*** Opening DATA FOR THIS TASK ***
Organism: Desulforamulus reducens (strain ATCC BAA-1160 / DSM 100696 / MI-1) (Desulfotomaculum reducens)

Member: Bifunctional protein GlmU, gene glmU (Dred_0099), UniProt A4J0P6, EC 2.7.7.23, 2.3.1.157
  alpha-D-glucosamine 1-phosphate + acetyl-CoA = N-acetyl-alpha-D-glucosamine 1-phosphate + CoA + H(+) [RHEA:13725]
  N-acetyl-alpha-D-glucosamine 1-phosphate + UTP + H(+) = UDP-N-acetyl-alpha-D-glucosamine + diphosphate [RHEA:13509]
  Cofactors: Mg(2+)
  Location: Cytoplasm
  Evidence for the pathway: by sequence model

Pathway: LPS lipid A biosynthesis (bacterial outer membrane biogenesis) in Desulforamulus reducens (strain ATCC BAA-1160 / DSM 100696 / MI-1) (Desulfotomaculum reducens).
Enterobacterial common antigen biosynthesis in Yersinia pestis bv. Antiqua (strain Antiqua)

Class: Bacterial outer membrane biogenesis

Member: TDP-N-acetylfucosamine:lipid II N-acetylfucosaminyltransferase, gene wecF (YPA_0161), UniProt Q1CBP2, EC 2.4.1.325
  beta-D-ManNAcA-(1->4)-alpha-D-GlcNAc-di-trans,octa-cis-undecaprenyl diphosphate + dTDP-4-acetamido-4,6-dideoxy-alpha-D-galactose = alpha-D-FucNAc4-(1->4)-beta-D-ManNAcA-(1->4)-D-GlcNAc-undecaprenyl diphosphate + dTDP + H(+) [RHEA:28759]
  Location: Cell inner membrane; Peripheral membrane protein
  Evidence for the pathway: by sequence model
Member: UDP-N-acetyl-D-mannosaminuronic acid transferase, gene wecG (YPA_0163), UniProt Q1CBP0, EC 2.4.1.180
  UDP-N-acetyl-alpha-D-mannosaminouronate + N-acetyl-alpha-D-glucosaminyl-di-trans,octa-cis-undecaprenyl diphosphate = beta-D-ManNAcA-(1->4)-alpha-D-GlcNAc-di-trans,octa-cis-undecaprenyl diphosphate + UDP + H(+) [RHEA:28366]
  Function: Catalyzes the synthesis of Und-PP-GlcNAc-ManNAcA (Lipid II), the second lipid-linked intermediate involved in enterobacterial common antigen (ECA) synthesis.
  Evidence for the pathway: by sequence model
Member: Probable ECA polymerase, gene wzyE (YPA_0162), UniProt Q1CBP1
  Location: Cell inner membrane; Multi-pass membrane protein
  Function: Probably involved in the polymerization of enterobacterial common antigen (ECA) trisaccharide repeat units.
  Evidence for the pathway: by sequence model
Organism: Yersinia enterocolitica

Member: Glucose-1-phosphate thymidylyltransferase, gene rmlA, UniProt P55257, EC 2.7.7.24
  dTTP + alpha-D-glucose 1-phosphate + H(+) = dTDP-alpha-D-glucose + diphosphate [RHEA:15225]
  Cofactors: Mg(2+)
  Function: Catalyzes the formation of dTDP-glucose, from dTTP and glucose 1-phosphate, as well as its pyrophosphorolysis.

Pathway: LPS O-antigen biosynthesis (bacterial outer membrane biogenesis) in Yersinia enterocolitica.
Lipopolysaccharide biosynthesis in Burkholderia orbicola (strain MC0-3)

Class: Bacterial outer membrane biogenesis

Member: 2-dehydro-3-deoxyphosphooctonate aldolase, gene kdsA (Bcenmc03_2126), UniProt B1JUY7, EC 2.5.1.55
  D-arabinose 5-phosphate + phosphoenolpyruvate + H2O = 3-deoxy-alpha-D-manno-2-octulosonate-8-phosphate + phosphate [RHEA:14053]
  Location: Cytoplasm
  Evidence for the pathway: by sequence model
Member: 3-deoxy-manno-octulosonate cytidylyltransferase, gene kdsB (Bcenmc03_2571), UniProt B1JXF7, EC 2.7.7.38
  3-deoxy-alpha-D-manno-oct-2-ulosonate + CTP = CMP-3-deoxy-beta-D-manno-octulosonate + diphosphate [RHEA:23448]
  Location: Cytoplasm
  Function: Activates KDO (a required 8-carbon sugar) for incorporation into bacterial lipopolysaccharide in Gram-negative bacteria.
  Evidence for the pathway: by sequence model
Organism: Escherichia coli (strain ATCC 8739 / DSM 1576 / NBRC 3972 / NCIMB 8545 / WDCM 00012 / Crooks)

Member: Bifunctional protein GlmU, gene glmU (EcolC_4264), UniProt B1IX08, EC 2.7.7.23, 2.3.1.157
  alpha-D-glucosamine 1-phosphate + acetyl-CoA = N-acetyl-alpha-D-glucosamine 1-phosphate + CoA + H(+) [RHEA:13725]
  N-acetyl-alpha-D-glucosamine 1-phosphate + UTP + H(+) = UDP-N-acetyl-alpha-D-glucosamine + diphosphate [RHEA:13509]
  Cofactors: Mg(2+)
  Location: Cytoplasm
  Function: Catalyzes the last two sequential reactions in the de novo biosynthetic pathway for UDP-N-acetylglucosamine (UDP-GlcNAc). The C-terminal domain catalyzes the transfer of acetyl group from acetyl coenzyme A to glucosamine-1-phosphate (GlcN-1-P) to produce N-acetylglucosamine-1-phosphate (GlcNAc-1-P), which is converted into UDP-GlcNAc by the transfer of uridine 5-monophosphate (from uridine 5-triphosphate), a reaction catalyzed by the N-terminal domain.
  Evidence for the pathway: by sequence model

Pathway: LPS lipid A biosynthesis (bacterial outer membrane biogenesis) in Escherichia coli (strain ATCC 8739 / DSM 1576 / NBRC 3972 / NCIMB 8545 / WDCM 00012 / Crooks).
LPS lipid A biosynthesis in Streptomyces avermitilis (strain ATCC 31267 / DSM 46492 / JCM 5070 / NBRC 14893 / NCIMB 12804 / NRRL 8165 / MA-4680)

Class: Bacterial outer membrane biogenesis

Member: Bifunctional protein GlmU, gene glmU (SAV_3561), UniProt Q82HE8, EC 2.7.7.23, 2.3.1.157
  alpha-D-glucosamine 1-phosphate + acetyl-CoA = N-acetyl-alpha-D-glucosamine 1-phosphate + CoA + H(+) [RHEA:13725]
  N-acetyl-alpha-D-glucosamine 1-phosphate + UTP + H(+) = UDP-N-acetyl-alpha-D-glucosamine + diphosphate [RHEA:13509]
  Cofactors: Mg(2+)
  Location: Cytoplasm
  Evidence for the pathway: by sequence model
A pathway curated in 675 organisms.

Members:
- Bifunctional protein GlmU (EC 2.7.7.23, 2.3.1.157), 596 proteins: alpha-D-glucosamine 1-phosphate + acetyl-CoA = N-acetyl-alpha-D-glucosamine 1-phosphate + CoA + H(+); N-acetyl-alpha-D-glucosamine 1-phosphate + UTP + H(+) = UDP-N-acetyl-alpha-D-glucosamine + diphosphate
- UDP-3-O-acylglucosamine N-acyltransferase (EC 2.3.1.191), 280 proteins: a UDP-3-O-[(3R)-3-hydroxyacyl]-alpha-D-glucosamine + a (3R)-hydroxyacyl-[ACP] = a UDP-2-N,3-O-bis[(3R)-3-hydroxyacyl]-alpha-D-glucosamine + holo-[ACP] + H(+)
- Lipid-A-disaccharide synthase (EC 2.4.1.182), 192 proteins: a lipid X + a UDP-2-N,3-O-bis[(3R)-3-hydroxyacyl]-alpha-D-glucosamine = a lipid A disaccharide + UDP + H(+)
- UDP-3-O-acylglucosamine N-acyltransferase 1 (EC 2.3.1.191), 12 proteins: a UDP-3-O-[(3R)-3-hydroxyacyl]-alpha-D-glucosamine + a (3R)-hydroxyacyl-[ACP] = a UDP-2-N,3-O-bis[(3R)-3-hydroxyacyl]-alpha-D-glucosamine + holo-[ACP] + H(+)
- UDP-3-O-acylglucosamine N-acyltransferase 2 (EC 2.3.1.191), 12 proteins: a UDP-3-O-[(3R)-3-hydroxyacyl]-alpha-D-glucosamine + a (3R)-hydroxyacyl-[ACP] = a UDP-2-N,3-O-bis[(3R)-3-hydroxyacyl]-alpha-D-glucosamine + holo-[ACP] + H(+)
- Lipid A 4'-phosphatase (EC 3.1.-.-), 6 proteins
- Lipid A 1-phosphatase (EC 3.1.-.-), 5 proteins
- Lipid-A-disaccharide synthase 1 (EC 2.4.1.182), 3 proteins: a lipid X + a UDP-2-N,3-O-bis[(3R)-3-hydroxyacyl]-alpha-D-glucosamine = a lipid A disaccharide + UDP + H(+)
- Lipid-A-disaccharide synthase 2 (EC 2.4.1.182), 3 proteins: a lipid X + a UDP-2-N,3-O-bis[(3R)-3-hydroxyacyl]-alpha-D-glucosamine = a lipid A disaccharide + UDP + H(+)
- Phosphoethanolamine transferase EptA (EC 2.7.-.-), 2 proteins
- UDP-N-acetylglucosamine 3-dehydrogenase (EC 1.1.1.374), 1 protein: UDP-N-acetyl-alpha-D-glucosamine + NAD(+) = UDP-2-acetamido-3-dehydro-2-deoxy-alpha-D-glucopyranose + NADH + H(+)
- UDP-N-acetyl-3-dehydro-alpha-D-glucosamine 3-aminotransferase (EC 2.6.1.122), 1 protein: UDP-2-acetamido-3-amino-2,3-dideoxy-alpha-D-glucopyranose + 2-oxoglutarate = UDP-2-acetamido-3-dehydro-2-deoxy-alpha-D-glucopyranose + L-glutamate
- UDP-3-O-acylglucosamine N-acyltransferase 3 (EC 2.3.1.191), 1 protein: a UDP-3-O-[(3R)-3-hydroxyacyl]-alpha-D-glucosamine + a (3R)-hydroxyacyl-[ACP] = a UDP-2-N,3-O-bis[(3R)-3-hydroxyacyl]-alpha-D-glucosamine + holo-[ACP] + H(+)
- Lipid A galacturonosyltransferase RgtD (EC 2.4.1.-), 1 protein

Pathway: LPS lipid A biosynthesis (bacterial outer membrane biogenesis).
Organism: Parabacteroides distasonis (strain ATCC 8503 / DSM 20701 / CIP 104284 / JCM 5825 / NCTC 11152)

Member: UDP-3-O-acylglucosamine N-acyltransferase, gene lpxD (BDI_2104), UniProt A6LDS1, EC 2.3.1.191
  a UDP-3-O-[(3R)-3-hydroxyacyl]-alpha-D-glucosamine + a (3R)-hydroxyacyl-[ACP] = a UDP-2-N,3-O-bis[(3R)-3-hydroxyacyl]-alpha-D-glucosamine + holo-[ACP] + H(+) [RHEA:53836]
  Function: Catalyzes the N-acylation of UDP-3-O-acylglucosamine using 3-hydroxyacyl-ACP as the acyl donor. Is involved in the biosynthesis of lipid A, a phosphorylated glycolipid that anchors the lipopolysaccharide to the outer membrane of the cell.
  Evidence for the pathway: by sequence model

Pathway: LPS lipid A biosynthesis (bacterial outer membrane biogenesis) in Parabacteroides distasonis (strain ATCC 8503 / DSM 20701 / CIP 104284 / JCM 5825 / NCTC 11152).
*** Closing DATA FOR THIS TASK ***
*REQUIRED WORK:*
Find the word "common" in the records and pull out each line that has it.

*SOLUTION TO THIS TASK:*
Enterobacterial common antigen biosynthesis in Yersinia pestis bv. Antiqua (strain Antiqua)
  Function: Catalyzes the synthesis of Und-PP-GlcNAc-ManNAcA (Lipid II), the second lipid-linked intermediate involved in enterobacterial common antigen (ECA) synthesis.
  Function: Probably involved in the polymerization of enterobacterial common antigen (ECA) trisaccharide repeat units.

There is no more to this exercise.